**Task material**

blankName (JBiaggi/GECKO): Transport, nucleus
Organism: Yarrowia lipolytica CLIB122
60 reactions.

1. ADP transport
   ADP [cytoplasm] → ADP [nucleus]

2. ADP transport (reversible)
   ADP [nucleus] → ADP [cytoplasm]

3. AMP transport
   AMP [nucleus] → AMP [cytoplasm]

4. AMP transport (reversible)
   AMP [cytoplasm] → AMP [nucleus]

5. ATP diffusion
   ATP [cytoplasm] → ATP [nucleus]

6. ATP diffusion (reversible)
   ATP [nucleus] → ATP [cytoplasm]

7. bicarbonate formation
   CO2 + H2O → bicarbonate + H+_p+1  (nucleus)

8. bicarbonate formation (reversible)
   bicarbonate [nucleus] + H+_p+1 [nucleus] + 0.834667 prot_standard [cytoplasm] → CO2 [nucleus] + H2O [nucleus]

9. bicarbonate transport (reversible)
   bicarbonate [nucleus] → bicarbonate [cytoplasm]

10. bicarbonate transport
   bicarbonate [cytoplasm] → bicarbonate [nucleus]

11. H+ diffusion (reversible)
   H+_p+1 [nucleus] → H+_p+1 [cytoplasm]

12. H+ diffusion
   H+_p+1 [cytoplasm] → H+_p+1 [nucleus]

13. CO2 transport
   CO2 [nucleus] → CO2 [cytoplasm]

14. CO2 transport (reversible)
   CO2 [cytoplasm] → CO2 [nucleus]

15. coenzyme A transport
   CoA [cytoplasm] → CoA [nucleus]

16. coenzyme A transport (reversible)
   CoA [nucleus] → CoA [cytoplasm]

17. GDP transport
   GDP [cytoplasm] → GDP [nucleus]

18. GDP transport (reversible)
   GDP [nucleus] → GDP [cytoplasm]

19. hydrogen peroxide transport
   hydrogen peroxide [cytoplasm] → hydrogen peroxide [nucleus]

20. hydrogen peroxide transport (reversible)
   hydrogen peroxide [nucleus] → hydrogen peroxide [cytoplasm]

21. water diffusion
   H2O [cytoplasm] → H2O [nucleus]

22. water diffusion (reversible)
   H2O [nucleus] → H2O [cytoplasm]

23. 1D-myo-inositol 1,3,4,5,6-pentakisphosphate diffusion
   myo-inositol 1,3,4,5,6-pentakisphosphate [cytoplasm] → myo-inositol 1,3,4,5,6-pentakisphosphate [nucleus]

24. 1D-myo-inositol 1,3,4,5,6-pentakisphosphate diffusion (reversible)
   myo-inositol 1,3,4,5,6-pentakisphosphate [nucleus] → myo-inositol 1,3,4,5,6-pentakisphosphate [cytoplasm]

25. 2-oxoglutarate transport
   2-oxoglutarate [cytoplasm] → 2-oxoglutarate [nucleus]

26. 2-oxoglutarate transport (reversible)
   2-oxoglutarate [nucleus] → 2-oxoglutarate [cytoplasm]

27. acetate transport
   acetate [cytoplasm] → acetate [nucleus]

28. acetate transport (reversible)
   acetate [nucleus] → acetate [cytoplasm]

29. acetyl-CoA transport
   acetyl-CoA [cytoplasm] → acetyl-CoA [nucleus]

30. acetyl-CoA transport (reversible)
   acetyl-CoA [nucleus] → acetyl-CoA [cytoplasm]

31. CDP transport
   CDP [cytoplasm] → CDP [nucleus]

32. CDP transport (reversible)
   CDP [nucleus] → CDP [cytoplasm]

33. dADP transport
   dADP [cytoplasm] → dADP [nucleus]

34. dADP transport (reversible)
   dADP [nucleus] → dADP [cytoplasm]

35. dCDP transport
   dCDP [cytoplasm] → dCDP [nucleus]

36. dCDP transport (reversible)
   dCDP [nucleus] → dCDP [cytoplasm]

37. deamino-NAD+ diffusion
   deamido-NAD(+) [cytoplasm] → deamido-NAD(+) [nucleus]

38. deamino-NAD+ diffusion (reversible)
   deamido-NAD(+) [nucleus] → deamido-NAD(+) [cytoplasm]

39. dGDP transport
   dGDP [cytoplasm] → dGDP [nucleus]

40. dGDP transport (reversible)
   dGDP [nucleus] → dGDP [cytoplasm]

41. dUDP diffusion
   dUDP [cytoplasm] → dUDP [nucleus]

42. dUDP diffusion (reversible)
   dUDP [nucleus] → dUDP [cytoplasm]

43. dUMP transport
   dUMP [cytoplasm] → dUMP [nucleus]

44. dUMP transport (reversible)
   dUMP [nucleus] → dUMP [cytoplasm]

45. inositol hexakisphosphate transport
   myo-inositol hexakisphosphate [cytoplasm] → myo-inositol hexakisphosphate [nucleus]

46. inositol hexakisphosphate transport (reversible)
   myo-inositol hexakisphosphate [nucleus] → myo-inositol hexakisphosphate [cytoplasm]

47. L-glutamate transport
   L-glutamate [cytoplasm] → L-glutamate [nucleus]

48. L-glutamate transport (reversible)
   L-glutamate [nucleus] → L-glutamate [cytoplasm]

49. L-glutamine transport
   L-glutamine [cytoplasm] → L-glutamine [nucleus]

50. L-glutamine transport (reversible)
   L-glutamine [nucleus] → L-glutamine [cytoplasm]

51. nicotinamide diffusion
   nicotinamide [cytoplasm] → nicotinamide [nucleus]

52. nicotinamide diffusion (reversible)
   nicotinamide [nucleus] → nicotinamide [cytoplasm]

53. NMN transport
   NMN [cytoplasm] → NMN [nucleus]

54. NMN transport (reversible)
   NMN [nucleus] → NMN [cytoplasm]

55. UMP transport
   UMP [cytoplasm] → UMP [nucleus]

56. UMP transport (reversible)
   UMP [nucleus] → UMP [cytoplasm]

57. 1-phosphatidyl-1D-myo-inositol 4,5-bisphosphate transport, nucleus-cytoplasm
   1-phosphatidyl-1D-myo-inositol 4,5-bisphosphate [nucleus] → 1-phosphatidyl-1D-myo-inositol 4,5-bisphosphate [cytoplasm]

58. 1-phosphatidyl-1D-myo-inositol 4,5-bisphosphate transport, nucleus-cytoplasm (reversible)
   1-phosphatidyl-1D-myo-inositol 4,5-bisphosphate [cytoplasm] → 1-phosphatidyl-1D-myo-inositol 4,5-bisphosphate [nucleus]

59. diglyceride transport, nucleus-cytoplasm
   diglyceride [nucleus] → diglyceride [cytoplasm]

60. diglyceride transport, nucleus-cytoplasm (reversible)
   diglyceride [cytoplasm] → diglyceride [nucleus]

**Description of the task**
Where a line of the entries contains the word "dADP", copy that line.

**Written answer**
33. dADP transport
   dADP [cytoplasm] → dADP [nucleus]
34. dADP transport (reversible)
   dADP [nucleus] → dADP [cytoplasm]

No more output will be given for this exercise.